Unfortunately, such a move would completely undo the universe, and so Metraton (Alan Rickman of "Die Hard"), an archangel who 'speaks' for God, summons a woman named Bethany (Linda Fiorentino of "Men in Black"), a modern-day descendant of Jesus Christ who happens to work in an abortion clinic. To assist with the huge task of saving the universe from two fallen angels, Bethany is joined by Jay and Silent Bob (Jason Mewes and Kevin Smith, reprising their roles from the previous three films), the 13th Apostle Rufus (Chris Rock of "Lethal Weapon 4"), muse-turned-stripper Serendipity (Salma Hayek of "Wild Wild West"), and even God herself (singer Alanis Morrisette). However, the work of these would-be crusaders will not be easy, as they must go against the will of a stubborn cardinal (comedian George Carlin) who refutes their warnings of impending doom, and a demon named Azrael (Jason Lee of "Enemy of the State") who eagerly awaits the destruction of creation.
With these plot elements, it shouldn't be surprising that the Catholic League has denounced the film and organized numerous protests over it, including one during its premiere at the New York City Film Festival. Though Smith takes a number of satirical swipes at the Church in "Dogma", he also raises some eye-opening questions on the nature of faith and belief. As opposed to being a savage attack on the Church, "Dogma" is a film that indirectly celebrates faith by poking fun at some of the Church's institutions, while at the same time asking questions on some of the deeper issues of Catholic ideology.
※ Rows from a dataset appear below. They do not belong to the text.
Increased expression (1000):
CTSL, HMOX1, PTGS2, CXCL2, DDX10, GLRX, UBE2L6, GFPT1, RAP1GAP, WFS1, NUCB2, PMAIP1, SQSTM1, SLC1A4, P4HA2, UBQLN2, MTHFD2, PRSS23, PAF1, AARS1, ARHGEF2, CCDC92, CCNA1, SLC35B1, COL11A1,
STX5, CARS1, IGFBP3, IRF9, ISG15, MX1, TXNRD1, WIPI1, ITFG1, UGDH, FICD, CAB39L, GTPBP2, DNAJB9, CXCL3, STX4, GRB10, MMP1, SLC7A11, HYOU1, IFI35, LIN37, LOXL1, LARP6, FYN,
NGRN, TRIB1, RPN1, CEBPG, IRF7, TNIP1, EIF2B4, ZC3H12A, GARRE1, LOC128125814, COMP, ISG20, SARS1, RIGI, OSBP, STAT1, CHAC1, TES, RELB, GARS1, SLC6A9, TERT, ARMCX3, YIPF3, VSIG2,
LOC102724560, CHIC2, EDEM1, POLD4, SLC3A2, VPS11, TMEM39A, PGPEP1, EMILIN2, TAC3, LRP10, HSPA13, NT5E, GID4, PSMB9, DYRK3, PCK2, CDK5RAP3, ZNF222, PLAU, DNAJB2, IFI6, SYNE3, WARS1, SULF1,
CALCOCO1, SERTAD3, CAMTA2, FAM114A1, GRB7, SLC2A10, ATF3, MAP4K4, YIPF1, BMP4, CCPG1, DNMT3A, ATG13, NFE2L1, OPTN, PROZ, FOXO4, SEMA5A, SIL1, PSEN1, NMRK1, PPIB, EGF, CSGALNACT2, WIF1,
PYCR1, SART1, CNNM2, GABARAPL1, GSTZ1, SMIM40, RSAD2, ATOSB, ZBTB22, TSC1, ASNS, RASGRP3, STAMBP, CRELD2, TPBG, OR10H3, MILR1, INHBE, COPG1, ARID5B, EPAS1, STAT2, AGPAT4, CANT1, ALX3,
TRIM8, CCDC71, IL1B, SIRT2, AMH, GRN, OSBPL2, ATF4, FOS, TXNDC15, MOBP, TIMP2, SIRT1, RING1, WBP1L, ALAS1, GREM1, NIT1, MOG, OAS2, RABAC1, GORASP2, B3GNT3, DUSP8, CIAO3,
DNAJC3, NHLH1, THBS3, TRANK1, SQOR, CELA2B, CREB3L4, SLC1A5, RPS6KA2, INSR, SLC30A4, SPINT1, HDLBP, MAP3K20, FOLH1, RRAGC, IL23A, DYNC1LI2, H2BC21, IGF2R, SLC17A5, PRSS16, HERPUD1, FGF20, TMEM140,
PIK3CA, ST3GAL1, CSRNP2, SIK2, ARPIN-AP3S2, IL1RAPL2, GOLGA1, KIAA1614, IFIT2, PDXDC1, MYF5, BPHL, PHGDH, TPP2, IFI27, CIRSR, OS9, AVEN, TTC17, MSRA, RIPK1, DHX58, HYI, CRLF2, HGD,
FBXL12, PPP1R16B, ADAMTS5, DFFA, GNL1, CUL7, TM6SF1, KLK1, HNRNPC, ICAM5, DNAI4, STT3A, MAP1B, RUSC2, EIF3G, STXBP5L, PDE1B, CCT6B, AMN, CYTH2, RNF103, STAG3, UNC5B, MZB1, GRIN2A,
LOC114841035, EDN1, PRSS22, POLI, IQSEC2, IFNAR1, TBXA2R, GMPPA, TRIB3, IFIT1, RCBTB2, KCNN3, CHST15, BAMBI, RPS6KA6, MAN2A1, ZFYVE26, C2CD3, TMEM53, MANF, PTPN1, MYH9, DNASE2, C2CD2, IFIT3,
ADAM2, PICK1, OR10J1, MAG, FSD1, ANKRD44, PHKG2, RFX3, MAFG, DOCK4, GDAP2, TENT4A, WNT2, JHY, KLHL9, EIF2AK3, GCC1, KANSL1L, PHF21A, NUPR1, RGCC, CELF3, CA6, SEL1L, CHST1,
CLDN14, EGFL6, SHC2, HAO2, SEC14L5, KDR, CCL20, PAOX, CDPF1, HECTD3, VEGFA, ADAP1, PLCH2, NPDC1, UNC13A, EDNRA, RGPD1, SUPT3H, BDKRB2, PRDM14, RASL10A, MARCHF2, SPSB1, RORC, ELMO2,
KRT83, MACO1, GAS6, SNAP29, CRYGB, ZNF358, FUT1, CYP4F11, CPSF4, MOCS1, AQP7, LEFTY1, PLEKHF1, STX8, SLC50A1, P3H1, TNFSF15, P2RX4, ZFPL1, TUFT1, THY1, MORN1, PTPRT, ZNF345, TJAP1,
ADGRD2, RMC1, KCNJ10, IRGQ, IL11, SHFL, CHPF, TNFRSF11A, ZNF225, SEMA6B, ARSA, GSDMB, UGT8, PIGR, PLAAT3, ICAM1, ZBTB39, MMP13, PLSCR1, ZNF426, ITIH1, ELAVL3, SLC34A2, CYP11B2, B3GALT4,
SYNDIG1, SPATA7, STC2, PANX1, IL1R1, SAMD9, ABCA1, JOSD1, ABHD4, SLCO3A1, HLA-F, KCNG2, IDUA, SEC62, CACFD1, ANKRD11, HPSE, CDK9, KCNA10, NCF2, CCNJL, GFOD1, KERA, YPEL5, TRIP11,
LOC122526780, MTUS2, DNAJC6, ZNF136, SPIN2A, ARMCX5-GPRASP2, FGFR4, CNPY3-GNMT, TESK1, USP18, CHD6, TRHDE, PPP1R13B, RASL11B, PCDHGB5, LMX1B, CREB3L2, CACNA1C, CD55, SCGB2A2, GPRC5D, WDTC1, MARS1, NHERF4, PLPP3,
INPP5K, OSGIN1, CCS, ZNF548, SNX13, TRIM13, CLTCL1, SELENBP1, TRPV6, ARHGEF7, FRAT1, CCL3L3, NR1I3, AIPL1, DRP2, ITIH4, KIF13B, TTC21B, DNAH3, MMP9, XAF1, HDAC5, CETN1, SLC6A13, NFKBIE,
LOC107985101, ELF4, GJC2, SYT13, ZNF423, SCPEP1, CLIP3, TTLL7, MKNK1, SLC12A2, KATNIP, STIMATE, C6orf89, TUT1, STK10, SLC22A2, PMP22, PIGV, MPPED1, RAI14, RTP4, FBXL7, ZMAT5, CFB, IFIH1,
LAP3, YTHDF1, KCND1, TRPV5, CREB3L1, HOXA3, CDCP1, PLA2G7, DNAJC17, DCSTAMP, AICDA, BSDC1, ADAMTS2, CNTN2, HLA-E, CRELD1, HAO1, GPR12, SHMT2, LNPEP, SLC36A1, NXPE4, DIXDC1, GPATCH2L, MED8,
SPATA2L, LYN, RNF25, MXRA5, SOCS2, C8B, LIN7A, SCGB1D2, NFKBIB, SAGE1, PPOX, MSX2, NR5A1, KLC3, HOXC5, ZKSCAN3, CUTA, INKA2, KDM6B, ATG7, BMP6, RHOQ, SGF29, SLC28A3, HGSNAT,
WBP4, MYO16, PPP1R9A, PWWP3A, NXPH4, TDO2, LYPLA1-TCEA1, ACAN, ACVR1, PI4K2A, SLC34A1, TEK, GDI1, COLEC10, KCNK10, SP100, DOHH, PARD6A, INHBA, PNOC, ARL4C, MOGAT3, TRIM49D2, CTF1, CSPP1,
LALBA, ZNF14, ADAM9, GAREM1, SLC5A2, CATSPERB, PRH1-TAS2R14, ACTMAP, ZNF235, KRT8, ZNF652, SSTR3, IRF2BP1, WASHC5, AMIGO2, KMO, MUC1, SEPTIN5, ZNF232, ZCCHC2, APBB3, TCEAL2, PALM, EDC3, DAO,
STS, SLC29A3, IFT54, C3AR1, CADM1, KCNE2, MUC13, PTPRD, ASXL3, KCNJ2, KLF13, NAT8, JUN, NPFFR1, WBP2, KIF3B, AMPH, ARHGEF18, CTC1, ARMCX2, KIF26B, DAB2, LGALS9C, P2RX3, TMEM127,
SERPING1, IQCB1, CLDN7, KCTD15, IER3, ALOXE3, XIAP, PLA2G2F, EFCAB6, LY96, BPGM, GOSR1, MBD1, ACVR2A, TM7SF2, RIPPLY3, UBE2Q1, PDGFRA, NPPA, CCL7, NALF1, ZNF91, ZNF224, ZNF354A, SLC2A4,
CREB5, COL9A1, IFT27, RTN2, ZNF586, NDST2, N4BP1, TRAM2, PPP2R5B, RFNG, GJB4, CYSLTR2, IL22, H2AC6, CNMD, LRRK1, AQP8, ZFPM2, KCNK12, PRSS50, OR1D2, TTBK2, BARX1, APOBEC3F, TMEM212,
TLN2, TRPA1, DNAH6, MYLK, TERF2IP, MAGEL2, OASL, AGR2, IFI44L, CST1, TDP2, ACTR8, UPK2, CHST4, UBQLN3, IFNW1, CRISP3, OR2C1, GPR137B, IL25, PGM3, MAP6D1, OR3A3, DPEP1, GLT8D2,
SUGP1, RASAL1, HLA-G, TMPRSS3, NLRP2, TMEM184B, CES3, RAB4B, COL9A2, JCAD, CASP9, LHFPL2, FUT6, ZFYVE9, IL1A, TNFRSF10D, PLXND1, TOP3B, IL26, SDC2, CLDN17, KRTAP2-3, KLHL21, EMX1, PTPN4,
SRD5A2, COL5A3, CTIF, TXLNA, PHF1, SEMA3A, PPP1R15A, FKRP, CHRM2, DNAJC28, UCMA, RNFT1, OSGIN2, REM1, MTMR10, ZNF768, NPHP1, FBN2, ENTREP2, PTK2B, WDR19, PLD3, WLS, PEX5L, MEF2B,
ATF6, BBS9, INA, CPLX3, SARM1, MICU1, VAMP1, TRIM21, FST, SDC4, FZD1, CPQ, ANGPTL2, DCTN1, PLAUR, ZNF221, DAGLA, KIR2DS2, SLC15A3, HIP1R, BBC3, ANGPTL3, IL19, DOC2B, GBA1,
LRP12, TRIM36, CAPN9, KCNJ5, NADSYN1, TNFAIP8L2-SCNM1, CLDN8, KIF1A, LRRC32, ERO1B, SLC27A6, ABCG1, TAS2R1, NEBL, TRMT1L, WHR1, BRINP1, SCN3B, FRMPD4, EML1, DHX32, ZNG1A, LRRN2, PPM1E, CCL4,
DDAH2, GCHFR, OR1E1, SLC13A1, ARHGEF40, FAAP24, WRNIP1, KIAA0319, OPLAH, OR10H1, AIFM2, NACAD, GALNS, DLGAP4, CPLANE2, ERBB4, KRTAP1-1, KDM4A, TNFRSF17, LPAR1, PODNL1, TBC1D17, H2BC3, WDR46, ZNRF2,
VPS13B, INO80B, PLAAT4, SLC9A5, GPKOW, MCOLN1, POU2AF1, LTC4S, ULBP1, USB1, MAGED2, TOX3, SPANXB1, ZFAND3, ZW10, STXBP2, UBXN4, ANO2, MYL9, COL8A2, EGR4, CSF2, TBCEL, TMEM176B, FTSJ3,
TMEM59, ELF5, IL33R, MUS81, F2RL2, ATM, HSF4, PDE4A, KCNMB4, KCTD14, CST4, TAPBP, APOL1, AGTR2, IPO13, UPK1A, SHC1, CHMP5, SERPINB8, BRAF, PARP12, ARG2, B4GALT3, DRD1, ONECUT1,
GDAP1L1, LRIG2, GRM5, CHRFAM7A, HCK, PARM1, IRS1, GFM1, AFM, ARID5A, TRO, KDM6A, PRKACG, SDK2, FBLN2, LONRF3, SH3BP5, GJA3, GTPBP1, GPR21, TMEM8B, DNAI1, RIMS3, SYT5, RAB15,
HAPLN2, YARS1, HRK, GPX2, NXF3, ASCL3, UFM1, TCP10L, TSNAXIP1, ADAM17, ZNF671, BCORL1, PCDHGA9, PNLIPRP1, PDCD1LG2, MYO5A, VWA5A, IL17RA, ARL4D, SCCPDH, PAPPA2, CD2BP2, HINFP, H1-0, PSAT1,
FOXG1, IDO1, CPZ, OR2H1, RAB6B, PCDHGA11, IL37, TRIM45, LITAF, SIK3, RBP4, SBDS, STBD1, TNS4, SLC48A1, DDX60, RAB3GAP1, UBXN1, CD74, CEBPE, SYN3, ADARB2, RWDD2A, VSIG10, CALCR,
HHLA1, EIF5A2, MYH14, UGT1A8, G0S2, MMAB, GRIP2, CLDN6, CYP2C8, NPY4R2, SHOX, ZNF804A, FCGR2B, AGAP2, LPA, CCRL2, MAPK8IP1, PPP1R14D, CA5B, SYNPO2, WNT11, GNB3, USP11, MMP11, RNF13,
IQCC, TNMD, ZNF331, FETUB, IL15RA, GNAT2, TSHZ2, LILRB5, SCAMP5, RTCA, SRCAP, PPP2R3B, ESS2, MTCH1, YPEL1, NEUROG3, BCL2L1, GDPD3, SSTR4, FDX1, HIC2, FGF4, ABL2, TRPM2, CAPN11,
DEDD, GNL2, APP, NFKBIL1, BHLHE41, SLC17A3, NAB2, NECAP1, ACOT13, PDZD7, H1-2, SUPT5H, ANKRD37, ZNF688, ADAM29, ODR4, PRR36, FCRLB, POC1B-GALNT4, SCN9A, ZNF471, MMP17, COL5A1, ENTHD1, CSNK1E
Organism: Homo sapiens
Source: Enrichr library Sciplex Drug Perturbation Signatures 2025
Set type: genes differentially expressed after treatment with a drug or compound
Resource: https://jaspar.elixir.no/

Up-regulated or higher (500):
AARS1, ABCC1, ABHD2, ACAP2, ACBD3, ACSL3, ACTN4, ACVR1, ADGRB3, ADGRE5, AFG2A, AGAP1, AGO3, AGPAT3, AHCTF1, AK2, ALMS1, AMBRA1, AMMECR1, AMOTL1, ANKRD11, ANKRD28, ANKS6, APOBEC3C, APOE,
AQR, AREG, ARID1A, ARID1B, ARID3A, ARL5A, ASCC3, ASPM, ASXL1, ASXL2, ATAD2, ATF7IP2, ATP13A3, ATP1A4, ATP2A2, ATP2A3, ATP5F1B, ATP6V0A1, ATPAF1, AVL9, B3GALNT2, BAZ1B, BAZ2A, BAZ2B, BCL2L13,
BCLAF1, BICRAL, BIRC6, BRD10, BTBD9, CALN1, CALR, CAPN7, CAPZB, CBR4, CBX5, CCDC12, CCDC138, CCDC14, CCDC85B, CD58, CDC14A, CDC42BPA, CDC73, CDKAL1, CENPE, CENPF, CEP128, CEP57, CEP70,
CEP85, CEP85L, CHD1, CHD4, CHFR, CHORDC1, CLASP1, CLPB, CLTC, CLTCL1, CMBL, CMTR1, CNTNAP2, CNTRL, COG4, COPB2, CPED1, CPQ, CPSF6, CREM, CRTC3, CSNK1A1, CSNK1G1, CTCF, CTDSPL2,
CTSC, CUL5, DARS1, DCAF1, DCAF6, DCAKD, DDI2, DDX6, DEGS1, DEPDC5, DHDDS, DHX9, DIAPH1, DIXDC1, DMXL1, DNAJC1, DNAJC6, DNM1L, DYM, ECD, ECHDC1, EDEM3, EEA1, EIF2B3, EIF3I,
ELK4, ELL, ELOF1, ENO1, ENSA, EP300, EPC1, EPN2, EPRS1, EPS15L1, ERC1, ESYT2, EXOC4, EXOC6B, EZH2, F8, FAM117A, FAM13A, FAM222B, FBXO11, FBXO28, FBXO42, FBXW7, FDFT1, FHAD1,
FKBP14, FLNB, FLOT1, FNBP1, FOXO3, FOXP1, FRS2, FTL, FYCO1, G3BP2, GAB2, GABRG3, GALK2, GALNT10, GALNT6, GAN, GAPDH, GATAD2B, GBE1, GDAP2, GEN1, GIPC1, GLO1, GMFG, GMPS,
GNGT1, GOLGA2, GOSR1, GPATCH8, GPSM2, GRAMD4, GRB2, GSE1, GSTK1, GTF3C1, HACD3, HDAC8, HDLBP, HERC2, HERC4, HIBADH, HIF1A, HIP1, HIVEP3, HOMER1, HS2ST1, HSP90B1, HSPA13, HSPA8, HSPD1,
IFT25, IGF2BP1, IGF2R, IMMT, INTS1, INTS10, IQGAP2, IRF2BP2, ITCH, ITGB3BP, ITPRID2, ITSN1, KANTR, KAT6B, KATNIP, KDM2A, KDM5B, KDM7A, KIF13A, KIF4A, KMT2A, KMT2C, KMT5B, KPNA6, KPNB1,
LDAH, LIMS1, LIN9, LNPEP, LNPK, LONP1, LRP12, LRRFIP2, LUC7L3, MACROH2A1, MAN2A1, MAP3K2, MAPK6, MAPRE2, MARCHF6, MARCHF7, MARK2, MARK3, MAST2, METAP1, METTL15, METTL8, MFSD12, MGAT5, MIB1,
MICU1, MIS18BP1, MKI67, MOK, MORF4L1, MOSMO, MRE11, MRPL1, MRTFB, MSH2, MTDH, MTPN, MYO16, MYO3B, MYSM1, N4BP2L2, NASP, NBAS, NCAM2, NCAPD2, NCAPG2, NCOA1, NCOA4, NCOR2, NFE2L2,
NFYC, NLK, NLRP1, NOP58, NOSTRIN, NSD3, NUB1, NUCB1, NUCKS1, NUMA1, NUP155, NUSAP1, OGFOD1, OGT, OSBPL8, P2RX1, P4HA1, PACSIN2, PAPOLA, PARD3B, PCED1B, PCNT, PDCD6IP, PDIA6, PFKFB3,
PFN1, PHF12, PHKB, PIK3CA, PIK3CB, PIK3CG, PIP5K1C, PITRM1, PJA2, PKN1, PKN2, PLAGL1, PLAUR, PLD3, PLEKHA5, PNISR, POLR1B, PPARD, PPP1CC, PPP4R2, PRELID1, PRKAR2A, PRKCB, PRKRIP1, PRPF40A,
PTGES2, PTPN2, PTPRR, PUM1, PUM3, QRICH1, R3HDM2, RAB3IP, RAB6A, RAB8A, RAP1A, RAPGEF1, RAPGEF2, RB1CC1, RBBP5, RBBP6, RBM25, RBM4B, RCOR1, RERE, RICTOR, RIOK3, RLF, RNF168, RNF24,
RNGTT, ROCK2, RPL37A, RPLP1, RPRD1A, RPRD1B, RPS6, RREB1, RRP36, RTN3, RUNX1, SCLT1, SEC22A, SELENOT, SEPTIN6, SERGEF, SERP1, SF3B3, SHISA5, SHQ1, SIK2, SIK3, SIPA1L1, SLC25A12, SLC25A37,
SLC2A3, SLC39A11, SMAP1, SMARCA5, SMC5, SNAP29, SNX4, SNX9, SP3, SPAG9, SPG11, SPIRE1, SPTBN1, SQSTM1, SRRM2, SRSF4, SSBP1, SSH2, ST6GAL1, STAT3, STAT5A, STK4, STX18, STX6, STX8,
STXBP4, STXBP5, SUPT3H, TAF12, TAOK1, TAOK3, TAPBP, TBL1XR1, TBPL1, TCERG1, TFB1M, TGFB1, TGFBR1, THEM4, THOC1, THOC2, TMBIM6, TMCC1, TMCO1, TMED3, TMEM248, TMEM263, TMOD3, TNFRSF10B, TNPO3,
TNRC18, TNRC6A, TNRC6B, TOP2A, TOP2B, TOPBP1, TOR1AIP2, TP63, TPGS2, TPM4, TPR, TRAM2, TRIM33, TRIP12, TRPC1, TRRAP, TSEN2, TTBK2, TTC17, TTC28, TTC3, TUBD1, TXLNG, TXN2, TXNDC16,
TYW1B, U2SURP, UBE2K, UBE4B, UBR2, UGDH, UNC13D, UNK, URI1, USO1, USP33, USP34, USP53, UTP14A, VAPB, VCL, VDAC1, VIM, VIRMA, VPS35, VRK2, WDPCP, WDR33, WDR36, WDR82,
WNK1, WSB1, WWOX, XIAP, XKR3, XPO1, XPO6, XRN1, YWHAQ, ZBTB20, ZBTB40, ZC3HAV1, ZDHHC9, ZEB2, ZFAND3, ZFAT, ZKSCAN1, ZMYM4, ZMYND8, ZNF106, ZNF292, ZNF346, ZNF445, ZSWIM8, ZZZ3

Down-regulated or lower (499):
GDA, OGDH, ZNF586, BNIP3L, ECI1, PSME4, HDAC7, OLA1, SPTB, GART, RINT1, SRGAP2C, MTR, SCAI, ELL2, DYNC2I1, BPTF, ACTR2, FAF2, HSP90AA1, PDXK, SQLE, GOLM2, USP24, GALNT5,
GINM1, PTPN12, EMP2, NSD1, CCSER2, UBR3, HSPA9, PCNX4, PI4KA, CRADD, TPI1, PPP2R5E, USP3, HYCC2, PHACTR2, RANBP10, BTF3L4, KNTC1, FAF1, FARP2, RABEPK, CLTA, SMCHD1, PTK2B, CHPT1,
CLIP1, PANK3, UBAP2L, DST, PUS7, LAMP2, NUDT5, EVL, ARHGAP12, ARID4B, TMEM41B, SFPQ, TAF3, TNFRSF10A, SH3BP5, LARS2, OPA3, LRRC61, PDPR, UPF3B, PSMD2, COPA, XRCC4, STAMBP, ETFA,
FBXL20, MYO1D, COASY, ABL1, CS, WDR7, H4C8, IGSF1, RBL1, WDR44, CMIP, CORO2A, RMND5B, LRIF1, NPTN, SAMSN1, STAU1, NUP107, RPL31, SON, PCDH9, IMMP2L, SSRP1, SLC25A33, CLCN3,
WDTC1, TOP6BL, BLTP3A, AGPAT4, UIMC1, DDX46, TUT7, MBNL1, PTK2, SREBF2, KRT19, CHAF1B, SCAND3, TENT2, DNA2, RPS2, DOT1L, FDPS, ADAM10, RSRC1, PAXBP1, SRRM1, IGF2BP2, OCIAD1, SIPA1L3,
PHC2, POLA1, GTF2I, SND1, KDM1A, SSR4, DTL, MAPK14, SF3B1, CCDC91, BRI3BP, STT3B, ATF6, SNRNP70, ZNF280B, WDR4, SLC1A5, LPCAT3, EEIG2, ATAD5, ZNF407, ECE1, HEPH, COP1, LRBA,
AGPS, ASF1B, RANBP9, RBM14-RBM4, ZFYVE28, CDK13, RAB5A, CEP350, XRCC2, TNPO2, SORCS1, RNF217, SART1, UBE2E1, RABEP1, LDLR, CRLF3, NOL4L, PIBF1, CYSTM1, LTBP1, KANSL1, NALF1, AAK1, H4C3,
PHC3, CNOT10, TMEM168, NRDC, WWC2, CR1L, DNAJC9, CDYL, CNKSR3, DHX36, CLASP2, ALDH1A2, NOP2, DPP8, RPRD2, ANKRD44, CUL3, ZNF3, PDCD11, BRCA2, FBXW11, CHST11, STARD8, P4HB, GNG5,
VPS13D, SLC6A6, DNM2, RAD9A, CHD8, WASF2, MSANTD2, IARS2, TMEM164, FANCL, PAN3, TPP2, GPATCH2L, WNT5B, BRIP1, PNPT1, DRC8, USP15, MELK, ACO2, NR3C1, UCHL5, SLC3A2, HYCC1, ANK3,
SLC15A4, TIAM2, FUBP1, UBE2H, AZIN1, SEC31A, RDH11, ABCB10, LOC112694756, TPX2, ATRN, PPA1, MTM1, NDUFAF6, CPEB1, PHF20, FHIT, ZNF804B, CENPP, HNRNPU, RRAS2, GTF2E2, HLTF, RAB11FIP1, ABHD18,
GGPS1, PPP4R1, XPO5, PIAS2, ARL15, RNF157, RBBP4, BRWD1, KLF1, SMYD3, TBL1X, PPM1D, HSD17B11, SNX3, FNBP1L, TGOLN2, PRKCI, BAZ1A, PPHLN1, ADGRV1, STIP1, KDM4B, TBCK, PHF14, AHI1,
CCDC57, TNKS, LIMD1, AIG1, CEP152, VTI1A, PHACTR4, HBG2, AHCYL1, PPM1F, ABL2, TFRC, APTX, TPT1, RPS25, RHEB, IQCB1, IPO5, TIMM23, PIGM, DDX17, KARS1, TTLL10, LMAN2, AMFR,
TCAF1, PPA2, YY1AP1, RPS19, GCLM, NAA15, MACO1, NUP160, IGF2BP3, RPL7A, CASS4, PTPN11, TPST2, LMAN2L, MACROD1, GRID1, LMNB2, BIN3, REV3L, EPB41, ADAMTS3, HCFC1, CFH, ASAP1, NPM1,
RB1, PCGF6, RBM41, FOSL1, AHCYL2, FOXK2, ANKRD12, FUCA2, RPL28, HPCAL1, PRRC2A, MBD4, PTBP2, BRAF, CTBP2, YTHDF3, YIPF4, RELN, POLK, SPPL3, RBM6, DNAJB14, SUMF2, MIA3, DENND1A,
TRAPPC9, TIMM17A, PAPSS1, ZFPM2, RFX7, STK11, ASPH, RPL14, TUSC3, PXDN, PTBP3, IPO9, FAT1, GPBP1L1, EEF1D, ATXN2, UBC, TAF15, ENOX2, ELOVL6, STX12, EIF5AL1, GPC5, MORF4L2, RSL24D1,
USP14, FNDC3B, ZC3H3, RPS3, CDCA2, NUP210, TIPIN, ATP2C1, R3HDM1, GLUL, KRT8, SOS1, EIF5B, PSMD14, SACK1A, TAC4, PTGER3, GAPVD1, RHBDD2, ABO, GAB3, SMAD6, BCR, SLC25A21, ERBIN,
HOOK3, VWDE, GSTO1, ARHGAP15, STAT5B, INTS6, NSMAF, NEMF, KLHL8, OTUD7B, GFPT1, ZNF609, RPS8, RPLP2, NCKAP1, TMC6, ESRRB, HDGFL3, GOLGA4, SSBP3, PDE3B, NECTIN2, SCARB1, MBOAT2, ANKRD17,
MYO19, ZCCHC8, FGF13, FBXO46, UBE2L3, PPP1R12B, PRKAA1, ENPP3, CRPPA, NACC2, RALA, ESRRA, ARHGAP6, CNOT6L, HELLS, MTCH2, USP47, ZNF367, TLN1, MTFR1, RPL35A, MKLN1, PLA2G12A, SMC6, RIPK1,
B4GALT5, YY1, CMTM6, PLEKHM2, TUBA1B, EIF3K, SGCG, RBM47, NOL9, MSI2, RC3H1, ANTXR2, RACK1, MED15, CCDC47, UBE2R2, UFD1, OAZ1, DNM1, ZDHHC14, PIP4K2A, SLA2, QKI, GUSB, SLC20A1,
GATAD2A, GATD1, PRKCSH, ANKRD10, NFAT5, SH3D19, RPS16, PIKFYVE, CSTF3, RALY, THSD4, DNAJC5, RAVER1, RTN4, KMT2E, MAPKAP1, TKT, SMAP2, SEC11A, LARP4B, SLC2A1, ALDOC, MDC1, CCNY

Set: K562 LOMUSTINE 1ΜM 24H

Unfortunately, aside from the theological issues that it tackles, "Dogma" is not as well written or brilliantly executed as "Clerks" or "Chasing Amy". Smith has always been a better writer than director (even the fixed camera angles of his earlier films is apparent here), instilling wit and insight into otherwise mundane conversations, such as fanboy rantings about "Star Wars". However, in the case of "Dogma", it seems that Smith focused more on the religious bantering at the expense of keeping the audience interested-- the metaphysical and religious rhetoric overpower everything else in the film, and the result is very drawn-out and dry. This, in combination with laggard pacing, lack of comic brilliance, lackluster dialogue, one-dimensional characters, and over-reliance on toilet humor, make for a film that more akin to "Mallrats" in both tone and execution. About the only bright spots in the film are Jay and Silent Bob, whose on-screen antics are guaranteed to elicit a chuckle, or in the very least, crack a smile. The 'Jersey Trilogy' dynamic-duo are terrific comic characters whose behaviors and tics have been so well-defined and it's always fun to watch them in new situations. It's just too bad that their scenes were few and far-between.
With Kevin Smith's cult following in the indie film world, there has been much anticipation for the release of "Dogma". For Kevin Smith purists, "Dogma" does deliver some of the goods on a very basic level, mainly through the on-screen antics Jay and Silent Bob. However, for those who are not fans of Kevin Smith or are unaware of his work, "Dogma" can be a very challenging film to sit through. If the 'even number' curse holds true, then maybe we can expect something truly remarkable from the director for his fifth film.